## WHAT IS NEEDED:
Through the last line of the entries, please copy every line exactly, starting with the one that contains "2 Sucrose <=>".

[Data extracted from a collection]
☆ ☆ ☆ ☆ ☆

Lactobacillus salivarius strain BCRC 12574 (Tjmoutinho/Lactobacillus), a genome-scale metabolic model of Ligilactobacillus salivarius: subsystems with one or two reactions
The model file names no subsystems; reactions are grouped by the subsystem or pathway that their identifiers have in BiGG, VMH, KEGG or MetaCyc.

1. beta-D-Galactosyl-1,4-beta-D-glucosylceramide galactohydrolase, EC 3.2.1.23
   H2O + LacCer <=> Galactose + Glucocerebroside  (cytosol)
   Genes: 1624__SBML_DOTpSBML_DOT__peg_._376
2. beta-D-Galactosyl-1,4-beta-D-glucosylceramide galactohydrolase, EC 3.2.1.23
   H2O + LacCer <=> beta D-Galactose + Glucocerebroside  (cytosol)
   Genes: 1624__SBML_DOTpSBML_DOT__peg_._376
Subsystem: Sphingolipid metabolism

1. (S)-3-Hydroxybutanoyl-CoA:NADP+ oxidoreductase, EC 1.1.1.157
   NADP + (S)-3-Hydroxybutyryl-CoA <=> NADPH + H+ + Acetoacetyl-CoA  (cytosol)
   Genes: 1624__SBML_DOTpSBML_DOT__peg_._555 or 1624__SBML_DOTpSBML_DOT__peg_._555
2. 4-Carboxymuconolactone carboxy-lyase, EC 4.1.1.44
   H+ + 4-Carboxymuconolactone => CO2 + 3-oxoadipate-enol-lactone  (cytosol)
   Genes: 1624__SBML_DOTpSBML_DOT__peg_._563
Subsystem: Benzoate degradation

1. trans-2-Methyl-5-isopropylhexa-2,5-dienal dehydrogenase, EC 1.2.1.-
   H2O + NAD + trans-2-Methyl-5-isopropylhexa-2,5-dienal <=> NADH + 2 H+ + trans-2-Methyl-5-isopropylhexa-2,5-dienoic acid  (cytosol)
   Genes: 1624__SBML_DOTpSBML_DOT__peg_._452
2. cis-2-Methyl-5-isopropylhexa-2,5-dienal dehydrogenase, EC 1.2.1.-
   H2O + NAD + cis-2-Methyl-5-isopropylhexa-2,5-dienal <=> NADH + 2 H+ + cis-2-Methyl-5-isopropylhexa-2,5-dienoic acid  (cytosol)
   Genes: 1624__SBML_DOTpSBML_DOT__peg_._452
Subsystem: Limonene and pinene degradation

1. S-ribosylhomocysteine lyase, EC 4.4.1.21
   S-Ribosylhomocysteine => Homocysteine + 4-5-dihydroxy-2-3-pentanedione  (cytosol)
   Genes: 1624__SBML_DOTpSBML_DOT__peg_._1247
Subsystem: S-adenosyl-L-methionine cycle I

1. sn-glycerol 3-phosphate:ubiquinone-8 oxidoreductase, EC 1.1.5.3, 1.1.99.5
   Glycerol-3-phosphate + Ubiquinone-8 => Glycerone-phosphate + Ubiquinol-8  (cytosol)
   Genes: 1624__SBML_DOTpSBML_DOT__peg_._581
2. anaerobic glycerol-3-phosphate dehydrogenase, EC 1.1.5.3, 1.1.99.5
   Glycerol-3-phosphate + 2-Demethylmenaquinone 8 => Glycerone-phosphate + 2-Demethylmenaquinol 8  (cytosol)
   Genes: 1624__SBML_DOTpSBML_DOT__peg_._581
Subsystem: glycerol-3-phosphate to cytochrome bo oxidase electron transfer

1. diphosphate phosphohydrolase, EC 3.6.1.1
   H2O + PPi => 2 Phosphate + H+  (cytosol)
   Genes: 1624__SBML_DOTpSBML_DOT__peg_._1585
Subsystem: (aminomethyl)phosphonate degradation

1. N-Acetyl-beta-alanine amidohydrolase, EC 3.5.1.21
   H2O + N-Acetyl-beta-alanine <=> Acetate + beta-Alanine  (cytosol)
   Genes: 1624__SBML_DOTpSBML_DOT__peg_._974
2. beta-alanyl-CoA ammonia-lyase (acryloyl-CoA-forming), EC 4.3.1.6
   beta-Alanyl-CoA <=> NH3 + Acrylyl-CoA  (cytosol)
   Genes: 1624__SBML_DOTpSBML_DOT__peg_._457
Subsystem: beta-Alanine metabolism

1. CTP:ethanolamine-phosphate cytidylyltransferase, EC 2.7.7.14
   CTP + Ciliatine <=> PPi + H+ + CMPciliatine  (cytosol)
   Genes: 1624__SBML_DOTpSBML_DOT__peg_._233
Subsystem: Phosphonate and phosphinate metabolism

1. galactarate hydro-lyase (5-dehydro-4-deoxy-D-glucarate-forming), EC 4.2.1.42
   D-Mucic acid => H2O + 5-Dehydro-4-deoxy-D-glucarate  (cytosol)
   Genes: 1624__SBML_DOTpSBML_DOT__peg_._887 or 1624__SBML_DOTpSBML_DOT__peg_._895
2. rxn07493, EC 2.7.7.-, 2.7.7.69
   Phosphate + H+ + GDP-L-galactose <=> GDP + L-Galactose 1-phosphate  (cytosol)
   Genes: 1624__SBML_DOTpSBML_DOT__peg_._1664
Subsystem: Ascorbate and aldarate metabolism

1. 2-deoxy-D-gluconate 3-dehydrogenase, EC 1.1.1.125
   NAD + 2-Deoxy-D-gluconate <=> NADH + H+ + 3-Dehydro-2-deoxy-D-gluconate  (cytosol)
   Genes: 1624__SBML_DOTpSBML_DOT__peg_._1994
Subsystem: 2-deoxy-D-glucose 6-phosphate degradation

1. 1D-myo-Inositol 1-phosphate phosphohydrolase, EC 3.1.3.25
   H2O + Inositol 1-phosphate => Phosphate + L-Inositol  (cytosol)
   Genes: 1624__SBML_DOTpSBML_DOT__peg_._1719
2. 1D-myo-Inositol 4-phosphate phosphohydrolase, EC 3.1.3.25
   H2O + Inositol 4-phosphate => Phosphate + L-Inositol  (cytosol)
   Genes: 1624__SBML_DOTpSBML_DOT__peg_._1719
Subsystem: Inositol phosphate metabolism

1. N-(D-1-carboxyethyl)-beta-alanine:NAD+ oxidoreductase (beta-alanine-forming), EC 1.5.1.26
   H2O + NAD + beta-Alanopine <=> NADH + Pyruvate + H+ + beta-Alanine  (cytosol)
   Genes: 1624__SBML_DOTpSBML_DOT__peg_._1661
Subsystem: pyruvate fermentation to opines

1. L-Citrulline N5-carbamoyldihydrolase, EC 3.5.1.20
   H2O + 2 H+ + Citrulline <=> CO2 + NH3 + Ornithine  (cytosol)
   Genes: 1624__SBML_DOTpSBML_DOT__peg_._1986 or 1624__SBML_DOTpSBML_DOT__peg_._213
Subsystem: L-proline biosynthesis II (from arginine)

1. UDP-N-acetyl-D-mannosamine:N-acetyl-beta-D-glucosaminyldiphosphoundecaprenol beta-1,4-N-acetylmannosaminyltransferase, EC 2.4.1.187
   UDP-N-acetyl-D-mannosamine + Undecaprenyl diphospho N-acetyl-glucosamine <=> UDP + N-Acetyl-beta-D-mannosaminyl-1,4-N-acetyl-D- glucosaminyldiphosphoundecaprenol  (cytosol)
   Genes: 1624__SBML_DOTpSBML_DOT__peg_._1176
Subsystem: poly(ribitol phosphate) wall teichoic acid biosynthesis I (B. subtilis)

1. sucrose:sucrose 1'-beta-D-fructosyltransferase, EC 2.4.1.99
   2 Sucrose <=> D-Glucose + 1F-beta-D-Fructosylsucrose  (cytosol)
   Genes: 1624__SBML_DOTpSBML_DOT__peg_._1177
Subsystem: fructan biosynthesis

☆ ☆ ☆ ☆ ☆

## ANSWER FOR THIS EXERCISE:
   2 Sucrose <=> D-Glucose + 1F-beta-D-Fructosylsucrose  (cytosol)
   Genes: 1624__SBML_DOTpSBML_DOT__peg_._1177
Subsystem: fructan biosynthesis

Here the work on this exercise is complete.